Top of MATERIAL FOR THE TASK

# Photosynthesis > photophosphorylation > chlororespiration > NADH dehydrogenase-like (NDH) complex > assembly and maintenance > assembly factor (CRR7)

Organism: Saccharum spontaneum
Source: MapMan bin assignment (PLAZA 5.0)

Genes assigned to this bin (3):
- Sspon.03G0005750-1P
- Sspon.03G0005750-1A
- Sspon.03G0005750-2D

Identifier: 1.1.8.1.6.6
Parent terms: is a Photosynthesis > photophosphorylation > chlororespiration > NADH dehydrogenase-like (NDH) complex > assembly and maintenance
Genes
* IL6 (100586527): interleukin-6 isoform X2 [K05405]
* IL6R (100604063): interleukin-6 receptor subunit alpha isoform X1 [K05055]
* STAT3 (100598877): signal transducer and activator of transcription 3 isoform X1 [K04692]
* TLR4 (100601154): toll-like receptor 4 isoform X1 [K10160]
* IFNG (100583022): interferon gamma [K04687]
* IFNGR1 (100598615): interferon gamma receptor 1 isoform X1 [K05132]
* IFNGR2 (105738709): interferon gamma receptor 2 [K05133]
* RELA (100588439): transcription factor p65 [K04735]
* NFKB1 (100581655): nuclear factor NF-kappa-B p105 subunit isoform X1 [K02580]
* INS (100586809): insulin isoform X2 [K04526]
* EGF (100588963): pro-epidermal growth factor isoform X1 [K04357]
* IGF1 (100595306): insulin-like growth factor I isoform X3 [K05459]
* INSR (100597533): insulin receptor isoform X1 [K04527; EC 2.7.10.1]
* EGFR (100597255): epidermal growth factor receptor isoform X1 [K04361; EC 2.7.10.1]
* IGF1R (100593288): insulin-like growth factor 1 receptor isoform X1 [K05087; EC 2.7.10.1]
* ERBB2 (100601700): receptor tyrosine-protein kinase erbB-2 isoform X1 [K05083; EC 2.7.10.1]
* MAP2K1 (100579506): dual specificity mitogen-activated protein kinase kinase 1 [K04368; EC 2.7.12.2]
* MAP2K2 (100591827): dual specificity mitogen-activated protein kinase kinase 2 [K04369; EC 2.7.12.2]
* MAPK1 (100600574): mitogen-activated protein kinase 1 [K04371; EC 2.7.11.24]
* MAPK3 (100584480): mitogen-activated protein kinase 3 [K04371; EC 2.7.11.24]
* MKNK2 (100605395): MAP kinase-interacting serine/threonine-protein kinase 2 [K04372; EC 2.7.11.1]
* MKNK1 (100586788): MAP kinase-interacting serine/threonine-protein kinase 1 isoform X5 [K04372; EC 2.7.11.1]
* PIK3CA (100588218): phosphatidylinositol 4,5-bisphosphate 3-kinase catalytic subunit alpha isoform [K00922; EC 2.7.1.153]
* PIK3CD (100580872): phosphatidylinositol 4,5-bisphosphate 3-kinase catalytic subunit delta isoform isoform X1 [K00922; EC 2.7.1.153]
* PIK3CB (100584384): phosphatidylinositol 4,5-bisphosphate 3-kinase catalytic subunit beta isoform isoform X1 [K00922; EC 2.7.1.153]
* PIK3R1 (100605788): phosphatidylinositol 3-kinase regulatory subunit alpha isoform X1 [K02649]
* PIK3R3 (100591270): phosphatidylinositol 3-kinase regulatory subunit gamma isoform X1 [K02649]
* PIK3R2 (100599301): phosphatidylinositol 3-kinase regulatory subunit beta [K02649]
* AKT3 (100604331): RAC-gamma serine/threonine-protein kinase isoform X1 [K04456; EC 2.7.11.1]
* AKT2 (100587864): RAC-beta serine/threonine-protein kinase isoform X1 [K04456; EC 2.7.11.1]
* AKT1 (100587109): RAC-alpha serine/threonine-protein kinase [K04456; EC 2.7.11.1]
* MTOR (100594291): serine/threonine-protein kinase mTOR isoform X1 [K07203; EC 2.7.11.1]
* EIF4EBP1 (105740136): eukaryotic translation initiation factor 4E-binding protein 1 [K07205]
* EIF4E1B (100581346): eukaryotic translation initiation factor 4E type 1B isoform X1 [K03259]
* EIF4E2 (100593960): eukaryotic translation initiation factor 4E type 2 isoform X1 [K03259]
* EIF4E (100597388): eukaryotic translation initiation factor 4E isoform X1 [K03259]
* RPS6KB2 (100606492): ribosomal protein S6 kinase beta-2 isoform X1 [K04688; EC 2.7.11.1]
* RPS6KB1 (100593862): ribosomal protein S6 kinase beta-1 isoform X1 [K04688; EC 2.7.11.1]
* RPS6 (100601574): 40S ribosomal protein S6 [K02991]
* 100600765: small subunit ribosomal protein S6e [K02991]
* HIF1A (100588621): hypoxia-inducible factor 1-alpha isoform X2 [K08268]
* VHL (100600696): von Hippel-Lindau disease tumor suppressor isoform X2 [K03871]
* RBX1 (100596079): E3 ubiquitin-protein ligase RBX1 isoform X1 [K03868; EC 2.3.2.32]
* 100581166: elongin-C-like [K03872]
* ELOC (100596876): elongin-C isoform X1 [K03872]
* 100604447: elongin-B [K03873]
* ELOB (100584170): elongin-B [K03873]
* CUL2 (100593391): cullin-2 isoform X1 [K03870]
* EGLN3 (100591967): egl nine homolog 3 isoform X1 [K09592; EC 1.14.11.29]
* EGLN1 (100594374): egl nine homolog 1 isoform X1 [K09592; EC 1.14.11.29]
* EGLN2 (100584172): egl nine homolog 2 [K09592; EC 1.14.11.29]
* ARNT (100579793): aryl hydrocarbon receptor nuclear translocator isoform X3 [K09097]
* EP300 (100589381): histone acetyltransferase p300 [K04498; EC 2.3.1.48]
* CREBBP (100596998): CREB-binding protein isoform X1 [K04498; EC 2.3.1.48]
* CYBB (100605123): cytochrome b-245 heavy chain [K21421; EC 1.-.-.-]
* PLCG1 (100591458): 1-phosphatidylinositol 4,5-bisphosphate phosphodiesterase gamma-1 isoform X1 [K01116; EC 3.1.4.11]
* PLCG2 (100604145): 1-phosphatidylinositol 4,5-bisphosphate phosphodiesterase gamma-2 [K05859; EC 3.1.4.11]
* PRKCA (100591651): protein kinase C alpha type isoform X1 [K02677; EC 2.7.11.13]
* PRKCB (100590939): protein kinase C beta type isoform X2 [K19662; EC 2.7.11.13]
* PRKCG (100601464): protein kinase C gamma type [K19663; EC 2.7.11.13]
* CAMK2G (100597007): calcium/calmodulin-dependent protein kinase type II subunit gamma isoform X1 [K04515; EC 2.7.11.17]
* CAMK2A (100600165): calcium/calmodulin-dependent protein kinase type II subunit alpha isoform X1 [K04515; EC 2.7.11.17]
* CAMK2B (100591995): calcium/calmodulin-dependent protein kinase type II subunit beta isoform X1 [K04515; EC 2.7.11.17]
* CAMK2D (100580290): calcium/calmodulin-dependent protein kinase type II subunit delta isoform X30 [K04515; EC 2.7.11.17]
* TIMP1 (100602431): metalloproteinase inhibitor 1 [K16451]
* LTBR (100582084): tumor necrosis factor receptor superfamily member 3 isoform X1 [K03159]
* EPO (100607433): erythropoietin isoform X1 [K05437]
* TF (100594942): transferrin precursor [K14736]
* 100605411: transferrin receptor protein 1 [K06503]
* 115833935: transferrin receptor protein 1-like [K06503]
* 115833954: LOW QUALITY PROTEIN: transferrin receptor protein 1-like [K06503]
* TFRC (101178200): transferrin receptor protein 1 [K06503]
* VEGFA (100601396): vascular endothelial growth factor A isoform X1 [K05448]
* FLT1 (100590200): vascular endothelial growth factor receptor 1 isoform X1 [K05096; EC 2.7.10.1]
* SERPINE1 (100588010): plasminogen activator inhibitor 1 isoform X1 [K03982]
* ANGPT1 (100581421): angiopoietin-1 isoform X1 [K05465]
* ANGPT2 (100591550): angiopoietin-2 isoform X2 [K05466]
* ANGPT4 (100593249): angiopoietin-4 [K05467]
* TEK (100606897): angiopoietin-1 receptor isoform X1 [K05121; EC 2.7.10.1]
* EDN1 (100579923): endothelin-1 [K16366]
* NOS2 (100589003): nitric oxide synthase, inducible [K13241; EC 1.14.13.39]
* NOS3 (100592456): nitric oxide synthase, endothelial isoform X1 [K13242; EC 1.14.13.39]
* HMOX1 (100587046): heme oxygenase 1 [K00510; EC 1.14.14.18]
* NPPA (100597587): natriuretic peptides A [K12334]
* SLC2A1 (100594511): solute carrier family 2, facilitated glucose transporter member 1 [K07299]
* PDK1 (100601990): pyruvate dehydrogenase (acetyl-transferring) kinase isozyme 1, mitochondrial isoform X1 [K12077; EC 2.7.11.2]
* HK3 (100591401): hexokinase-3 [K00844; EC 2.7.1.1]
* HK1 (100595917): hexokinase-1 [K00844; EC 2.7.1.1]
* HK2 (100593006): hexokinase-2 [K00844; EC 2.7.1.1]
* HKDC1 (100595352): hexokinase HKDC1 isoform X1 [K00844; EC 2.7.1.1]
* PFKM (100587636): ATP-dependent 6-phosphofructokinase, muscle type [K00850; EC 2.7.1.11]
* 100582114: ATP-dependent 6-phosphofructokinase, liver type [K00850; EC 2.7.1.11]
* PFKP (100601116): ATP-dependent 6-phosphofructokinase, platelet type isoform X1 [K00850; EC 2.7.1.11]
* PFKL (115833153): ATP-dependent 6-phosphofructokinase, liver type [K00850; EC 2.7.1.11]
* GAPDH (100583761): glyceraldehyde-3-phosphate dehydrogenase [K00134; EC 1.2.1.12]
* 115832285: glyceraldehyde-3-phosphate dehydrogenase-like [K00134; EC 1.2.1.12]
* ALDOB (100599436): fructose-bisphosphate aldolase B isoform X1 [K01623; EC 4.1.2.13]
* ALDOC (100592948): fructose-bisphosphate aldolase C isoform X1 [K01623; EC 4.1.2.13]
* ALDOA (115830359): fructose-bisphosphate aldolase A [K01623; EC 4.1.2.13]
* ENO3 (100590148): beta-enolase [K01689; EC 4.2.1.11]
* ENO1 (100602229): alpha-enolase [K01689; EC 4.2.1.11]
* ENO2 (100600313): gamma-enolase [K01689; EC 4.2.1.11]
* 100593778: LOW QUALITY PROTEIN: alpha-enolase [K01689; EC 4.2.1.11]
* PGK2 (100593373): phosphoglycerate kinase 2 [K00927; EC 2.7.2.3]
* PGK1 (100586287): phosphoglycerate kinase 1 isoform X1 [K00927; EC 2.7.2.3]
* PFKFB3 (100582783): 6-phosphofructo-2-kinase/fructose-2, 6-bisphosphatase 3 isoform X1 [K01103; EC 2.7.1.105, 3.1.3.46]
* 100586354: L-lactate dehydrogenase A chain-like [K00016; EC 1.1.1.27]
* 100579290: L-lactate dehydrogenase A-like 6B [K00016; EC 1.1.1.27]
* LDHAL6B (100581597): L-lactate dehydrogenase A-like 6B [K00016; EC 1.1.1.27]
* LDHB (100587841): L-lactate dehydrogenase B chain isoform X2 [K00016; EC 1.1.1.27]
* 100604698: L-lactate dehydrogenase A chain [K00016; EC 1.1.1.27]
* LDHC (100605915): L-lactate dehydrogenase C chain isoform X2 [K00016; EC 1.1.1.27]
* LDHAL6A (100606586): L-lactate dehydrogenase A-like 6A isoform X1 [K00016; EC 1.1.1.27]
* BCL2 (100599011): apoptosis regulator Bcl-2 [K02161]
* CDKN1A (100599083): cyclin-dependent kinase inhibitor 1 [K06625]
* CDKN1B (100589956): cyclin-dependent kinase inhibitor 1B [K06624]
* PDHA1 (100587584): pyruvate dehydrogenase E1 component subunit alpha, somatic form, mitochondrial [K00161; EC 1.2.4.1]
* PDHA2 (100595000): pyruvate dehydrogenase E1 component subunit alpha, testis-specific form, mitochondrial isoform X1 [K00161; EC 1.2.4.1]
* PDHB (100606854): pyruvate dehydrogenase E1 component subunit beta, mitochondrial [K00162; EC 1.2.4.1]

Bottom of MATERIAL FOR THE TASK

Determine how many lines of the data above contain the string "phosphoglycerate", and give the result with nothing else.

2